上官婉儿立刻将医书递给陈明远。陈明远快速翻阅,眼中惊讶之色愈浓。这并非寻常医书,里面记载的许多方剂思路奇特,甚至有些应对“瘴气”、“毒烟”、“金石之毒”的法子,竟暗合了一些现代化学中和反应的原理,只是用完全中医的术语表述了出来。
“妙啊!原来古人早有智慧!”陈明远忍不住低呼,精神大振。他凭借自己远超时代的科学认知,飞速地解读、筛选着书中的内容。
雨打庙檐,声声急促。庙内,火光摇曳(陈明远用火折子生起了一小堆火)。上官婉儿紧紧抱着昏沉的张雨莲,用自己的体温为她取暖,目光却一刻不离陈明远。
只见陈明远全神贯注,时而凝神细读,时而掐指计算,时而抬眼观察张雨莲的症状,口中念念有词,似乎在推演着药性君臣佐使的搭配与化学反应之间的微妙关联。这一刻,他不再是那个偶尔跳脱、言辞奇怪的“异乡人”,而仿佛一位博古通今、笃定沉着的医者,周身散发着一种令人心安的光彩。
上官婉儿看着他专注的侧脸,心跳莫名漏了一拍,一种难以言喻的情愫在雨夜寒庙中悄然滋生。她忽然想起之前陈明远为保护她而受伤时,自己那莫名的心疼与气恼…她迅速垂下眼帘,掩饰住眸中一闪而过的复杂情绪。
片刻之后,陈明远眼中精光一闪:“有了!”他指着书中的一页,“以此方为基础,稍作加减,应能中和她体内疑似吸入的毒性!只是这几味药材…”
他话未说完,上官婉儿立刻接口:“需要什么?我去寻!”即便外面夜雨瓢泼,她也毫不犹豫。
陈明远却摇了摇头,露出一个让人宽心的笑容:“不必。你忘了?我随身总带着些奇怪‘玩意儿’。”他说着,又从怀里掏出那个仿佛无所不包的小小行囊,从里面取出几个更小的瓷瓶和纸包,“一些提纯过的草药精华和矿物粉,本来是我自己做实验用的,正好能模拟出这个方子里最关键的几味药效!剂量需要精确计算…”
他再次沉浸进去,开始小心翼翼地用随身携带的微型天平(同样是他的“现代产物”之一)称量那些粉末,混合,再用清水调和。
药汤喂下后不久,张雨莲的呼吸明显变得平稳悠长,脸上的潮红也开始渐渐褪去,虽然依旧虚弱,但显然已脱离了危险。

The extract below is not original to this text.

Column: 11010_2024_5064_MOESM7_ESM.xlsx-NK_cell-gene
Genes (1364): ABCA1 ABCB1 ABCC1 ABCF1 ABCG1 ABHD17A ABHD2 ABHD3 ABI3 ABR ABTB1 ABTB2 ACAP2 ACSL1 ACSL4 ACTB ACTG1 ACTN1 ADAM17 ADAM28 ADAMTS17 ADD3 ADGRE2 ADGRG1 ADGRG3 AFAP1L2 AFF1 AFF4 AGTPBP1 AHCTF1 AHCYL2 AHI1 AHNAK AHSA1 AIF1 AKAP5 AKAP9 AKNA AKR1C3 AKT3 ALDH1A2 ALOX5 ALOX5AP ALPK1 ANAPC11 ANAPC16 ANKHD1 ANKRD12 ANKRD37 ANKRD44 ANP32A ANP32B ANP32E ANTXR2 ANXA1 ANXA5 ANXA6 AOAH AP2B1 APBA2 APLP2 APMAP AQP9 AREG ARHGAP15 ARHGAP18 ARHGAP21 ARHGAP25 ARHGAP26 ARHGDIB ARHGEF3 ARID2 ARIH1 ARK2C ARL4C ARPC1B ARPC2 ASCC3 ASH1L ASPH ATF6 ATG2A ATG3 ATG7 ATM ATP10A ATP11A ATP13A3 ATP1B3 ATP2B1 ATP2B4 ATP2C1 ATP5F1E ATP5ME ATP5MJ ATP5MK ATP5PB ATP5PD ATP6V0C ATP6V0D1 ATP6V1A ATP6V1B2 ATP6V1H ATP8B4 ATR ATXN10 ATXN7L1 AUH AZIN1 B3GNT5 B4GALT1 B4GALT5 BACH2 BAG3 BASP1 BATF BAZ1A BAZ1B BAZ2B BCAS3 BCL11B BCL2 BCL2A1 BCL2L11 BCL3 BCL6 BCLAF1 BDP1 BICD1 BICDL1 BICRAL BID BIN2 BIRC3 BMAL1 BNC2 BORCS5 BRAF BRD2 BRI3 BTBD9 BTG1 BTG2 BTG3 BTN3A1 C11orf58 C12orf57 C12orf75 C19orf53 C1GALT1 C1orf21 C5AR1 C9orf72 C9orf78 CACYBP CALM1 CALM2 CAMK1D CAMKK2 CAPG CAPZB CARD16 CASK CASP4 CASP8 CBL CBLB CBX3 CCDC141 CCDC88C CCL3 CCL3L3 CCL4 CCL4L2 CCL5 CCM2 CCND2 CCND3 CCNL1 CCRL2 CCT2 CCT3 CCT4 CD2 CD226 CD244 CD247 CD27 CD300A CD38 CD3D CD3E CD3G CD44 CD47 CD52 CD53 CD55 CD63 CD69 CD7 CD74 CD82 CD83 CD8A CD8B CD96 CD99 CDC14A CDC42EP3 CDC42SE1 CDK6 CDKAL1 CDKN1A CDKN2C CDV3 CEBPB CEBPZ CELF2 CEMIP2 CEP170 CEP350 CEP78 CEP83 CERS6 CFAP97 CFLAR CGAS CHD2 CHD9 CHKA CHMP1B CHORDC1 CHST11 CHST12 CHST15 CHURC1 CKLF CKS2 CLEC2B CLEC2D CLEC4E CLEC7A CLIC3 CLK1 CLNK CMC1 CMIP CMTM1 CMTM2 CMTM3 CMTM6 CNN2 CNOT2 CNOT6L CNTRL COMMD10 COP1 COPA CORO1A COTL1 COX5B COX6B1 COX7A2 COX7C COXFA4L3 CPD CPEB4 CPQ CRBN CREB5 CREBRF CREM CRIM1 CRIP1 CRK CSF1 CSF2RB CSF3R CSGALNACT1 CSRNP1 CST7 CTBP2 CTSS CTSW CUX1 CWC15 CWF19L2 CX3CR1 CXCL1 CXCL13 CXCL8 CXCR2 CXCR4 CYB5R4 CYBA CYFIP2 CYLD CYRIA CYRIB CYSTM1 CYTH1 DAPK2 DAZAP2 DBI DDX17 DDX18 DDX24 DDX39B DDX3X DDX60L DECR1 DEDD2 DEK DENND1B DENND2D DENND4A DENND4C DENND5A DENND6A DENR DGKD DGKZ DHRS3 DHRS7 DIP2A DIP2B DISC1 DMXL2 DNAJA1 DNAJA4 DNAJB1 DNAJB4 DNAJB6 DNAJC5 DNAJC8 DNM2 DNMT1 DNMT3A DNPH1 DOCK11 DOCK2 DOCK4 DOCK5 DOCK8 DOK2 DPF3 DPYD DRAM1 DSE DTHD1 DUSP1 DUSP16 DUSP2 DUSP5 DYNC1I2 DYNLL1 DYNLT1 DZIP3 ECE1 ECI2 EEF1G EFHD2 EGR1 EGR3 EID1 EIF1 EIF2S2 EIF3A EIF3I EIF3J EIF4A2 EIF4G3 EIF5 EIF5B ELF4 ELL2 ELMO1 ELOB ELOVL5 ELOVL6 EMP3 ENG ENO1 EPAS1 EPG5 EPSTI1 ERBIN ERGIC1 ERICH1 ERLEC1 ERMP1 ERN1 ERO1B ETS1 ETS2 ETV6 EVL EXOC2 EXT1 EZH2 F2R FAM111A FAM13A FAM177A1 FAM3C FAM53B FANCL FARS2 FBXL17 FBXL20 FBXL5 FBXO11 FBXO34 FBXW7 FCER1G FCGR2A FCGR3A FCGR3B FCRL6 FGD4 FGFBP2 FGFR1OP2 FKBP11 FKBP1A FKBP4 FKBP5 FLI1 FLNA FLOT1 FNBP4 FNDC3B FNIP1 FOS FOSB FOSL2 FOXN3 FOXO1 FOXO3 FOXP1 FPR1 FPR2 FRG1 FRMD4A FRMD4B FTH1 FTL FUT8 FXR1 FXYD5 FYB1 G0S2 G3BP2 GAB2 GAB3 GADD45A GADD45B GADD45GIP1 GAPDH GBE1 GBP1 GBP2 GCA GCH1 GFM2 GIMAP1 GIMAP4 GIMAP7 GK GK5 GLCCI1 GLIPR2 GLS GLT1D1 GLUL GMDS GNAQ GNB1 GNG10 GNPTAB GOLGB1 GOLM1 GOLM2 GON4L GPATCH8 GPBP1 GPHRA GPHRB GPR160 GPR171 GPR65 GPR82 GRAMD1B GRAP2 GRB2 GRK5 GSAP GSTP1 GTPBP1 GZMA GZMB GZMH GZMK GZMM H1-10 H1-4 H2AX H2AZ1 H3-3A H3-3B H4C3 HADHA HCK HDAC4 HDDC2 HERC1 HERPUD1 HIBCH HIF1A HIKESHI HIP1 HIPK2 HIVEP1 HIVEP2 HIVEP3 HLA-DPA1 HLA-DQB1 HLA-DRA HLA-DRB1 HLA-E HLA-F HMGB2 HMGN1 HMOX1 HNRNPD HNRNPK HNRNPM HSH2D HSP90AA1 HSP90AB1 HSP90B1 HSPA1A HSPA1B HSPA4 HSPA6 HSPA8 HSPA9 HSPB1 HSPD1 HSPE1 HSPH1 ICAM1 ID2 ID3 IDH2 IER2 IER3 IER5 IER5L IFI16 IFI27 IFI30 IFI35 IFI44 IFI44L IFI6 IFIT2 IFIT3 IFITM10 IFITM2 IFITM3 IFNG IFNGR2 IFRD1 IGF2R IGFBP2 IGFBP7 IGSF6 IK IKZF1 IKZF3 IL12RB2 IL18R1 IL1B IL1R1 IL1R2 IL1RAP IL2RB IL32 IL6R ILRUN INPP4A INPP5A INTS6 INTS6L IQGAP2 IQSEC1 IRAK2 IRAK3 IRAK4 IRF1 IRF8 IRS2 ISG20 ITCH ITGA1 ITGA4 ITGAE ITGAL ITGAX ITGB1 ITGB2 ITM2B ITM2C ITPR1 ITPRIP IVNS1ABP JARID2 JAZF1 JMJD1C JMJD6 JMY JOSD1 JUN JUNB JUND KATNAL1 KATNBL1 KCNE1 KCNJ15 KCNQ5 KDM5B KDM6A KDM6B KIAA0825 KIAA1671 KIF13B KIF5B KIR2DL4 KLF12 KLF13 KLF2 KLF3 KLF6 KLHL2 KLHL24 KLHL6 KLRC1 KLRC2 KLRC3 KLRD1 KLRF1 KMT2C KRT14 KRT16 KRT17 KRT5 KRT6A KRT81 KRT86 KTN1 LAG3 LAPTM5 LARP4B LARP7 LAT2 LBH LCP2 LDB2 LDHA LDLRAD4 LEO1 LGALS3 LIMK2 LIMS1 LITAF LMBR1 LNPEP LPAR6 LPCAT1 LPGAT1 LPP LRBA LRG1 LRIF1 LRP10 LRRFIP1 LRRK2 LSP1 LST1 LTB LUZP1 LY6E LY96 LYN MACROH2A1 MAF MAML2 MAML3 MAN1A1 MAP1LC3B MAP2K3 MAP2K6 MAP3K2 MAP4 MAP4K4 MAPK1 MARCKS MBNL2 MBOAT7 MBP MCL1 MCTP1 MCTP2 MCU MDFIC MDM4 MED13L MEF2A MEGF9 MESD METAP2 METTL15 MGAM MGAT4A MGAT5 MICU2 MIDEAS MIF MLKL MLLT3 MNDA MOB3A MOB4 MON2 MORF4L2 MPG MRPL1 MRPL18 MRPS5 MRPS6 MRTFA MSI2 MSN MT-ATP6 MT-ATP8 MT-CO1 MT-CO2 MT-CO3 MT-CYB MT-ND1 MT-ND2 MT-ND3 MT-ND4 MT-ND4L MT-ND5 MT1E MT2A MTAP MTF2 MTHFS MTM1 MTSS1 MX2 MXD1 MYBL1 MYH9 MYL12A MYLIP MYO1E MYO1F MYO1G N4BP1 N4BP2L2 NAA16 NAA50 NABP1 NAMPT NAP1L1 NBN NCALD NCAM1 NCF2 NCOA1 NCOR2 NCR1 NDFIP2 NDUFA1 NDUFA10 NDUFA3 NDUFB1 NDUFB9 NDUFC1 NEDD9 NF1 NFAT5 NFATC2 NFE2L2 NFE2L3 NFKB1 NFKBIA NFKBIZ NHERF1 NIBAN1 NICOL1 NKG7 NKRF NLRC3 NLRC5 NME1 NME2 NMT1 NOL7 NOL8 NOP58 NOTCH2 NOTCH2NLC NPC1 NR3C1 NR4A1 NR4A2 NSMAF NSMCE2 NUB1 NUCKS1 NUCLEOLIN NUDC NUFIP2 NUMB NUP98 OAZ1 OPA3 OPTN ORMDL1 OSBPL5 OSBPL8 OSM OXNAD1 P2RY8 P4HA1 PABPC1 PACSIN2 PAG1 PAIP1 PAK1 PAK2 PARP15 PARP4 PATJ PCBP1 PCED1B PCID2 PCNX1 PCNX2 PCNX4 PDCD5 PDCL3 PDE3B PDE4A PDE4B PDE4D PDE7A PDIA3 PEBP1 PELI1 PER1 PGS1 PHACTR1 PHACTR2 PHF8 PHKB PHLPP1 PHYKPL PICALM PIK3AP1 PIK3CD PIK3R5 PIK3R6 PILRA PIM3 PIP4K2A PITPNA PKM PLAC8 PLAUR PLCB1 PLCL2 PLEK PLEKHA1 PLIN2 PLK3 PLPP1 PLSCR1 PLXNA4 PLXNC1 PMAIP1 PNPLA8 PNRC1 POLR2L POU2F1 POU2F2 PPCDC PPIF PPM1L PPP1R13B PPP1R15A PPP1R16B PPP1R2 PPP1R9A PPP2R2B PPP2R2D PPP2R5A PPP2R5C PPP3CB PPP3CC PPP6R3 PRDM1 PREX1 PRF1 PRKACB PRKAR2A PRKCA PRKCB PRKCQ PRKD2 PRKX PRMT2 PRNP PRP4K PRPF40A PRR5 PRR5L PRRC2C PRSS23 PSMA4 PSMA7 PSMB3 PSMB4 PSMB9 PSME1 PSME4 PSTPIP2 PTAFR PTEN PTGDR PTGES3 PTGS2 PTMA PTMS PTPN12 PTPN22 PTPN4 PTPRA PTPRE PTPRJ PXN PYHIN1 QKI R3HDM2 RAB11A RAB1A RAB21 RAB31 RAB3GAP1 RAB5IF RAB7A RAB8B RABGAP1L RABGEF1 RAC1 RAD21 RALA RALB RALGAPA1 RALY RANBP2 RANGAP1 RAP1B RAP1GAP2 RAP1GDS1 RAPGEF1 RAPGEF2 RASA1 RASA2 RASA3 RASGEF1B RASSF1 RASSF2 RASSF3 RBBP8 RBL2 RBM17 RBM47 RBMX RBPJ RCSD1 RDX REL RELB RESF1 RFC1 RGCC RGS1 RGS10 RGS16 RGS2 RGS3 RHOH RILPL2 RIN3 RIPOR2 RLF RNF13 RNF144B RNF149 RNF166 RNF168 RNF19B RNF213 ROMO1 RORA RPL23 RPL31 RPL37 RPL41 RPLP2 RPS16 RPS20 RPS6KA3 RSL1D1 RSRC2 RTF1 RTN3 RUNX1 RUNX2 RWDD1 RYBP S100A11 S100A2 S100A4 S100A8 S100A9 S100PBP SAMD9 SAMHD1 SAMSN1 SARAF SAT1 SBF2 SCFD2 SCML4 SDCBP SDCCAG8 SEC14L1 SEC62 SECISBP2 SEL1L3 SELENOH SELENOK SELL SELPLG SEMA4D SEPTIN7 SERBP1 SERPINA1 SERPINH1 SERTAD1 SESN3 SET SETD2 SF3B2 SFMBT2 SFN SGCD SGK1 SH3BGRL3 SH3BP5 SH3GLB1 SH3KBP1 SIGLEC5 SIK3 SIPA1L1 SIRPA SIRPG SKAP1 SKAP2 SKI SKIL SLA SLAMF6 SLBP SLC11A1 SLC12A6 SLC15A4 SLC16A3 SLC16A7 SLC25A13 SLC25A37 SLC25A6 SLC2A3 SLC38A2 SLC39A6 SLC3A2 SLC43A2 SLC44A2 SLC5A3 SLC7A5 SLC8A1 SLC8B1 SLC9A9 SLFN12L SLFN5 SLK SLPI SLTM SMAD3 SMAD7 SMAP2 SMARCA5 SMCHD1 SMURF1 SMYD3 SNAP23 SNRPB2 SNRPD2 SNTB1 SNU13 SNW1 SNX10 SNX3 SNX9 SOCS1 SOD1 SOD2 SON SORL1 SOX4 SPAG9 SPATS2L SPI1 SPON2 SPP1 SPRR1B SPRY1 SPRY2 SQSTM1 SRGAP3 SRGN SRRM1 SSB SSH2 SSRP1 ST13 ST6GAL1 ST8SIA6 STAM STAMBPL1 STAT1 STAT3 STAT4 STAT5B STIP1 STK10 STK38 STK39 STK4 STK40 STRN3 STX11 STX3 STX8 SUCLG1 SUCLG2 SUGP2 SUSD6 SVIL SYAP1 SYF2 SYK SYNE1 SYNE2 SYNRG SYTL1 SYTL3 TAGAP TANK TAX1BP1 TBC1D14 TBC1D8 TBCB TBX21 TBXAS1 TCF7L2 TCP1 TECPR2 TENT4B TENT5A TERF2IP TET2 TET3 TFDP2 TGFB1 TGFBR2 TGFBR3 TGIF2 TIAM1 TIGIT TLE3 TLE5 TLR2 TLR4 TMBIM4 TMCC3 TMCO1 TMEM154 TMEM168 TMEM181 TMEM258 TMEM71 TMIGD2 TNFAIP2 TNFAIP3 TNFAIP6 TNFRSF18 TNFRSF1A TNFRSF1B TNFSF10 TNFSF13B TNFSF14 TNIP1 TNIP3 TOM1 TOX TOX2 TPK1 TPM3 TPM4 TPR TPST1 TPT1 TRA2B TRAF3 TRAF3IP3 TRAF5 TRANK1 TRAPPC10 TREM1 TRERF1 TRIB1 TRIM22 TRIM25 TRIM26 TSHZ1 TSPAN5 TSPYL2 TTC13 TTC14 TTC17 TTC38 TTC39C TTC7A TTN TUBA4A TUBB4B TULP2 TUT7 TXK TXNDC17 TXNIP U2SURP UBAC2 UBAP1 UBASH3B UBB UBC UBE2B UBE2D1 UBE2H UBE2R2 UBE2S UBL5 UBR2 UBR5 UBTF UBXN4 UCP2 UGP2 UQCR10 UQCRB UQCRQ USP15 USP16 USP24 USP28 USP32 USP8 USP9X USPL1 UTRN VAMP2 VASP VAV1 VAV3 VCL VDAC1 VIM VMP1 VPS13B VPS13C VPS37B VPS8 WAC WDFY3 WDR37 WHRN WIPF3 WSB1 WTAP WWOX XAF1 XCL1 XCL2 XPO6 XRN2 XYLT1 YPEL1 YPEL5 YTHDF3 YWHAB YWHAE ZAP70 ZBTB1 ZBTB16 ZBTB20 ZBTB38 ZBTB44 ZC3H12A ZC3H15 ZC3HAV1 ZCCHC7 ZDHHC14 ZDHHC18 ZDHHC20 ZDHHC21 ZEB1 ZEB2 ZFAND2A ZFAND3 ZFAND5 ZFHX3 ZFP36 ZFP36L1 ZFR ZNF267 ZNF331 ZNF438 ZNF683 ZNF718 ZNF83 ZNF831 ZNF91 ZNHIT1 ZRANB2 ZSWIM6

上官婉儿长长舒了一口气,一直紧绷的神经终于放松下来,这才感到一阵疲惫袭来。
陈明远也累得够呛,靠坐在旁边的破旧供桌边,擦了擦额角的汗,望着窗外渐小的雨势,露出一个疲惫却欣慰的笑容:“总算…赶上了。”
庙内一时寂静,只有火堆偶尔发出的噼啪声和张雨莲均匀的呼吸声。
上官婉儿沉默片刻,轻声道:“明远,今夜若非有你…”她的声音里带着真诚的感激,以及一丝不易察觉的柔和。
陈明远摆摆手,笑容爽朗:“搭档嘛,应该的。”他顿了顿,看向上官婉儿,眼神在火光下显得格外深邃,“不过,婉儿,有件事我得告诉你…”
上官婉儿抬眼看他。
“我们可能捅了马蜂窝了。”陈明远语气转为严肃,“刚才制造混乱时,我顺手用微型相机…呃,是一种极快的绘画记录工具,”他及时改口,“拍下了几个核心信徒和护法的脸,特别是那个‘仙师’。我注意到,其中一人的腰牌上,有一个很特殊的标记——一艘货船的图案,旁边还有一个‘漕’字。”